Japanese yen rises versus the dollar, but stays close to a two-month low.
On Tuesday, the Japanese Yen (JPY) remained on top against the US dollar, despite a lack of follow-through purchasing and a close to the lowest level since early August seen the day before. Any real upside for the JPY, however, remains elusive in the face of uncertainty surrounding the Bank of Japan’s (BoJ) rate-hike prospects. This, together with A broadly favorable risk tone should keep pressure on the safe-haven JPY.
Bets on fewer interest rate decreases by the Fed support the USD and boost USDJPY bulls.
Meanwhile, expectations of less aggressive policy easing from the Federal Reserve (Fed) and increased betting on a regular 25 basis point (bps) rate decrease in November keep US Treasury bond yields elevated. This helps the US Dollar (USD) maintain its two-month high while also limiting the gain for the lower-yielding Japanese yen. As a result, any following decline in the USDJPY pair may still be viewed as a buying opportunity with limited downside.
Daily Market Movers: Japanese Yen struggles to attract any major buyers amid BoJ rate uncertainty and risk-on mentality.
Japanese Prime Minister Shigeru Ishiba’s recent statements successfully pushed back market expectations for any future interest rate increases. By the Bank of Japan (BoJ) in the near future.
On Monday, US market indices continued to rise, with the S&P 500 and Dow Jones Industrial Average setting fresh highs on expectations of strong results.
The US dollar extended its recent gains over the last two weeks or so, reaching its highest level since August 8 amid bets of lesser interest rate decreases by the Federal Reserve.
Minneapolis Fed President Neel Kashkari said on Monday that recent job data suggests. That the labor market is not worsening, and that policy will be guide by statistics and the economy’s performance.

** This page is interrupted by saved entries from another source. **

# IL2RA
Organism: Macaca mulatta
Protein name: Interleukin-2 receptor subunit alpha

Ligands in cell-cell communication lists:
ICAM1 (Intercellular adhesion molecule 1): listed by ConnectomeDB2025; inferred from the human pair; PMID 1976256
IL2 (Interleukin-2): listed by ConnectomeDB2025; inferred from the human pair; PMID 1500859, 2487683, 3108674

Fed Governor Christopher Waller stated that the US central bank should continue with more prudence regarding interest rate decreases.
Separately, Fed Governor Christopher Waller stated that the US central bank should continue with more prudence regarding interest rate decreases. More than was required in the September policy meeting.

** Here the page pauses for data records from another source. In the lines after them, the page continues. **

Thiamine diphosphate biosynthesis in Mycobacterium fragae

Class: Cofactor biosynthesis. Proteins placed by automatic annotation (unreviewed entries).

Sub-pathway: 4-amino-2-methyl-5-diphosphomethylpyrimidine from 5-amino-1-(5-phospho-D-ribosyl)imidazole
Step 2 of 3: hydroxymethylpyrimidine kinase (EC 2.7.1.49); phosphooxymethylpyrimidine kinase (EC 2.7.4.7). Genes: AWC06_16785 (A0A1X1USE4)
  4-amino-5-hydroxymethyl-2-methylpyrimidine + ATP = 4-amino-2-methyl-5-(phosphooxymethyl)pyrimidine + ADP + H(+) [RHEA:23096]
  4-amino-2-methyl-5-(phosphooxymethyl)pyrimidine + ATP = 4-amino-2-methyl-5-(diphosphooxymethyl)pyrimidine + ADP [RHEA:19893]

Sub-pathway: thiamine phosphate from 4-amino-2-methyl-5-diphosphomethylpyrimidine and 4-methyl-5-(2-phosphoethyl)-thiazole
Step 1 of 1: thiamine phosphate synthase (EC 2.5.1.3). Genes: thiE (AWC06_16860, A0A1X1USX9)
  2-[(2R,5Z)-2-carboxy-4-methylthiazol-5(2H)-ylidene]ethyl phosphate + 4-amino-2-methyl-5-(diphosphooxymethyl)pyrimidine + 2 H(+) = thiamine phosphate + CO2 + diphosphate [RHEA:47844]
  2-(2-carboxy-4-methylthiazol-5-yl)ethyl phosphate + 4-amino-2-methyl-5-(diphosphooxymethyl)pyrimidine + 2 H(+) = thiamine phosphate + CO2 + diphosphate [RHEA:47848]
  4-methyl-5-(2-phosphooxyethyl)-thiazole + 4-amino-2-methyl-5-(diphosphooxymethyl)pyrimidine + H(+) = thiamine phosphate + diphosphate [RHEA:22328]

Sub-pathway: thiamine diphosphate from thiamine phosphate
Step 1 of 1: thiamine-phosphate kinase (EC 2.7.4.16). Genes: thiL (AWC06_13425, A0A1X1UX07)
  thiamine phosphate + ATP = thiamine diphosphate + ADP [RHEA:15913]

Not placed at a step:
Member: glycine oxidase (EC 1.4.3.19). Genes: AWC06_16855 (A0A1X1USK6)
  glycine + O2 + H2O = glyoxylate + H2O2 + NH4(+) [RHEA:11532]
Member: phosphomethylpyrimidine synthase (EC 4.1.99.17). Genes: thiC (AWC06_16780, A0A1X1USF3)
  5-amino-1-(5-phospho-beta-D-ribosyl)imidazole + S-adenosyl-L-methionine = 4-amino-2-methyl-5-(phosphooxymethyl)pyrimidine + CO + 5'-deoxyadenosine + formate + L-methionine + 3 H(+) [RHEA:24840]
Member: thiazole synthase (EC 2.8.1.10). Genes: thiG (AWC06_16845, A0A1X1USE2)
  [ThiS sulfur-carrier protein]-C-terminal-Gly-aminoethanethioate + 2-iminoacetate + 1-deoxy-D-xylulose 5-phosphate = [ThiS sulfur-carrier protein]-C-terminal Gly-Gly + 2-[(2R,5Z)-2-carboxy-4-methylthiazol-5(2H)-ylidene]ethyl phosphate + 2 H2O + H(+) [RHEA:26297]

According to the CME Group’s FedWatch Tool, traders expect a usual 25 basis point rate drop in November, with over a 15% possibility of no cut.
A recent surge in 10-year US government bond yields to levels above the 4% mark supports USD bulls and should contain the low-yielding Japanese yen.
Traders now expect the Empire State Manufacturing Index to provide some impetus later in the North American afternoon, ahead of remarks by prominent FOMC members.